WHAT IS BEING ASKED » In the listing below, find the line containing "MetaNetX MNXR14840" and the line containing "ATP + alpha-D-Ribose". Repeat exactly those two lines and every line between them.

************

Pentose phosphate pathway in Enterococcus faecium EnGen0305
Subsystem of AGORA2 Enterococcus faecium EnGen0305, a genome-scale metabolic model of Enterococcus faecium EnGen0305, version 2.01. It holds 28 reactions and 48 genes.

1. 5-dehydro-D-gluconate reductase, EC 1.1.1.69
   5-Dehydro-D-gluconate + H+ + NADPH <=> D-gluconate + NADP+  (cytosol)
   Genes: WP_002294167.1
   MetaNetX MNXR7181

2. gluconokinase, EC 2.7.1.12
   ATP + D-gluconate => 6-Phospho-D-gluconate + ADP + H+  (cytosol)
   Genes: UK3_RS13520 or UK3_RS13520
   Rhea 19436; KEGG R01737; MetaNetX MNXR100390

3. Phosphogluconate Dehydrogenase, EC 1.1.1.351, 1.1.1.44
   6-Phospho-D-gluconate + NADP+ => CO2 + NADPH + D-ribulose 5-phosphate(2-)  (cytosol)
   Genes: 1158641.3.2179_18.peg or 1158641.3.496_18.peg
   Rhea 10119; KEGG R01528; MetaNetX MNXR100389

4. Ribulose 5-Phosphate 3-Epimerase, EC 5.1.3.1
   D-ribulose 5-phosphate(2-) <=> D-xylulose 5-phosphate(2-)  (cytosol)
   Genes: (UK3_RS12910 or WP_002287380.1) or (rfbC [WP_002286442.1] or UK3_RS14210)
   KEGG R01529; MetaNetX MNXR104083

5. D-xylulose-5-phosphate:thiamin diphosphate glycolaldehydetransferase
   H+ + Thiamine diphosphate + D-xylulose 5-phosphate(2-) <=> alpha,beta-Dihydroxyethyl-ThDP + Glyceraldehyde 3-phosphate  (cytosol)
   Genes: WP_002297466.1

6. 2-Deoxy-D-ribose-5-phosphate acetaldehyde-lyase, EC 4.1.2.4
   2-deoxy-D-ribose 5-phosphate(2-) <=> Acetaldehyde + Glyceraldehyde 3-phosphate  (cytosol)
   Genes: UK3_RS04785
   MetaNetX MNXR50871

7. 2-dehydro-3-deoxy-D-gluconate-6-phosphate, EC 4.1.2.14
   2-Dehydro-3-deoxy-D-gluconate 6-phosphate <=> Glyceraldehyde 3-phosphate + Pyruvate  (cytosol)
   Genes: 1158641.3.148_1.peg
   MetaNetX MNXR55318

8. Transaldolase, EC 2.2.1.2
   Glyceraldehyde 3-phosphate + Sedoheptulose 7-phosphate <=> D-Erythrose 4-phosphate + D-Fructose 6-phosphate  (cytosol)
   Genes: 1158641.3.485_41.peg
   KEGG R01827; MetaNetX MNXR104715

9. Sedoheptulose 1,7-bisphosphate D-glyceraldehyde-3-phosphate-lyase, EC 4.1.2.13
   Sedoheptulose 1,7-bisphosphate <=> Dihydroxyacetone phosphate + D-Erythrose 4-phosphate  (cytosol)
   Genes: UK3_RS14775 or UK3_RS12185
   MetaNetX MNXR2186

10. Transketolase, EC 2.2.1.1
   D-Erythrose 4-phosphate + D-xylulose 5-phosphate(2-) <=> D-Fructose 6-phosphate + Glyceraldehyde 3-phosphate  (cytosol)
   Genes: 1158641.3.697_42.peg
   KEGG R01830; MetaNetX MNXR104869

11. Transketolase, EC 2.2.1.1
   alpha-D-Ribose 5-phosphate + D-xylulose 5-phosphate(2-) <=> Glyceraldehyde 3-phosphate + Sedoheptulose 7-phosphate  (cytosol)
   Genes: 1158641.3.697_42.peg
   MetaNetX MNXR104868

12. ATPSedoheptulose 7-phosphate 1-phosphotransferase, EC 2.7.1.11
   ATP + Sedoheptulose 7-phosphate => ADP + H+ + Sedoheptulose 1,7-bisphosphate  (cytosol)
   Genes: (pfkA [WP_002304759.1] or UK3_RS13780) or (E6A31_RS02690 [WP_002293834.1] or UK3_RS03820 or UK3_RS10915 or UK3_RS11715)
   MetaNetX MNXR4174

13. D-Xylulose 5-phosphate D-glyceraldehyde-3-phosphate-lyase, EC 4.1.2.22
   phosphate + D-xylulose 5-phosphate(2-) => Acetyl phosphate + Glyceraldehyde 3-phosphate + H2O  (cytosol)
   Genes: UK3_RS08365 or WP_002297397.1
   MetaNetX MNXR79509

14. Ribose-5-Phosphate Isomerase, EC 5.3.1.6
   alpha-D-Ribose 5-phosphate <=> D-ribulose 5-phosphate(2-)  (cytosol)
   Genes: 1158641.3.329_39.peg
   MetaNetX MNXR104084

15. Deoxyribokinase, EC 2.7.1.15
   ATP + 2-deoxy-D-ribose => 2-deoxy-D-ribose 5-phosphate(2-) + ADP + H+  (cytosol)
   Genes: rbsK [WP_002286294.1] or UK3_RS11775
   Rhea 30874; KEGG R02750; MetaNetX MNXR97781

16. 2-Deoxy-D-Ribose 1-Phosphate 1, 5-Phosphomutase Ec:5.4.2.7
   2-Deoxy-D-ribose 1-phosphate <=> 2-deoxy-D-ribose 5-phosphate(2-)  (cytosol)
   Genes: UK3_RS04755 or deoB [WP_002289199.1]
   MetaNetX MNXR4396

17. beta-D-Glucose-6-phosphateNADP+ 1-oxoreductase, EC 1.1.1.49
   beta-D-glucose 6-phosphate + NADP+ <=> 6-phospho-D-glucono-1,5-lactone + H+ + NADPH  (cytosol)
   Genes: 1158641.3.2298_46.peg
   MetaNetX MNXR2456

18. 6-Phosphogluconolactonase, EC 3.1.1.31
   6-phospho-D-glucono-1,5-lactone + H2O => 6-Phospho-D-gluconate + H+  (cytosol)
   Genes: 1158641.3.2569_32.peg
   Rhea 12559; KEGG R02035; MetaNetX MNXR102539

19. glucose 6-phosphate dehydrogenase
   D-Glucose 6-phosphate + NADP+ => 6-phospho-D-glucono-1,5-lactone + H+ + NADPH  (cytosol)
   Genes: 1158641.3.2298_46.peg

20. beta-D-Glucose:NAD+ 1-oxoreductase, EC 1.1.1.47
   beta D-glucose + NAD+ <=> Gluconolactone + H+ + NADH  (cytosol)
   Genes: 1158641.3.1072_16.peg or 1158641.3.514_16.peg
   MetaNetX MNXR14840

21. beta-D-Glucose:NADP+ 1-oxoreductase, EC 1.1.1.47
   beta D-glucose + NADP+ <=> Gluconolactone + H+ + NADPH  (cytosol)
   Genes: 1158641.3.1072_16.peg or 1158641.3.514_16.peg
   MetaNetX MNXR6068

22. ATP:Sedoheptulose 1-Phosphotransferase, EC 2.7.1.3
   Sedoheptulose + ATP <=> Sedoheptulose 1-phosphate + ADP + H+  (cytosol)
   Genes: UK3_RS04805
   KEGG R03819

23. Phosphopentomutase, EC 5.4.2.-, 5.4.2.2, 5.4.2.7
   alpha-D-Ribose 1-phosphate <=> alpha-D-Ribose 5-phosphate  (cytosol)
   Genes: (deoB [WP_002289199.1] or UK3_RS04755) or (UK3_RS10865 or pgmB [WP_002286375.1] or UK3_RS13535 or WP_002318024.1 or UK3_RS04840 or UK3_RS11950 or UK3_RS14870)
   MetaNetX MNXR103115

24. Phosphoribosylpyrophosphate Synthetase, EC 2.7.6.1
   ATP + alpha-D-Ribose 5-phosphate <=> AMP + H+ + 5-Phospho-alpha-D-ribose 1-diphosphate  (cytosol)
   Genes: UK3_RS12990 or E6A31_RS12625 [WP_002287347.1] or UK3_RS11320 or E6A31_RS02350 [WP_002286741.1]
   MetaNetX MNXR103215

25. Ribokinase, EC 2.7.1.15
   ATP + D-ribose => ADP + H+ + alpha-D-Ribose 5-phosphate  (cytosol)
   Genes: rbsK [WP_002286294.1] or UK3_RS11775
   MetaNetX MNXR103431

26. D-Ribulokinase, EC 2.7.1.47
   ATP + D-ribulose => ADP + H+ + D-ribulose 5-phosphate(2-)  (cytosol)
   Genes: UK3_RS15660

27. L-ribulokinase (L-ribulose), EC 2.7.1.16
   ATP + L-Ribulose => ADP + H+ + L-Ribulose 5-phosphate  (cytosol)
   Genes: UK3_RS15660
   MetaNetX MNXR5448

28. Xylulokinase, EC 2.7.1.17
   ATP + D-xylulose => ADP + H+ + D-xylulose 5-phosphate(2-)  (cytosol)
   Genes: WP_002301008.1 or UK3_RS13385 or UK3_RS13240
   KEGG R01639; MetaNetX MNXR105255

Genes: WP_002294167.1, rbsK, UK3_RS11775, UK3_RS04785, 1158641.3.148_1.peg, UK3_RS14775, UK3_RS12185, 1158641.3.2298_46.peg, 1158641.3.2179_18.peg, 1158641.3.496_18.peg, UK3_RS13520, 1158641.3.1072_16.peg, 1158641.3.514_16.peg, UK3_RS04805, pfkA, UK3_RS13780, E6A31_RS02690, UK3_RS03820, UK3_RS10915, UK3_RS11715, 1158641.3.2569_32.peg, deoB, UK3_RS04755, UK3_RS10865, pgmB, UK3_RS13535, WP_002318024.1, UK3_RS04840, UK3_RS11950, UK3_RS14870, UK3_RS12990, E6A31_RS12625, UK3_RS11320, E6A31_RS02350, UK3_RS15660, UK3_RS12910, WP_002287380.1, rfbC, UK3_RS14210, 1158641.3.329_39.peg, 1158641.3.485_41.peg, WP_002297466.1, 1158641.3.697_42.peg, UK3_RS08365, WP_002297397.1, WP_002301008.1, UK3_RS13385, UK3_RS13240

************

RESULT FOR THIS EXERCISE »
   MetaNetX MNXR14840

21. beta-D-Glucose:NADP+ 1-oxoreductase, EC 1.1.1.47
   beta D-glucose + NADP+ <=> Gluconolactone + H+ + NADPH  (cytosol)
   Genes: 1158641.3.1072_16.peg or 1158641.3.514_16.peg
   MetaNetX MNXR6068

22. ATP:Sedoheptulose 1-Phosphotransferase, EC 2.7.1.3
   Sedoheptulose + ATP <=> Sedoheptulose 1-phosphate + ADP + H+  (cytosol)
   Genes: UK3_RS04805
   KEGG R03819

23. Phosphopentomutase, EC 5.4.2.-, 5.4.2.2, 5.4.2.7
   alpha-D-Ribose 1-phosphate <=> alpha-D-Ribose 5-phosphate  (cytosol)
   Genes: (deoB [WP_002289199.1] or UK3_RS04755) or (UK3_RS10865 or pgmB [WP_002286375.1] or UK3_RS13535 or WP_002318024.1 or UK3_RS04840 or UK3_RS11950 or UK3_RS14870)
   MetaNetX MNXR103115

24. Phosphoribosylpyrophosphate Synthetase, EC 2.7.6.1
   ATP + alpha-D-Ribose 5-phosphate <=> AMP + H+ + 5-Phospho-alpha-D-ribose 1-diphosphate  (cytosol)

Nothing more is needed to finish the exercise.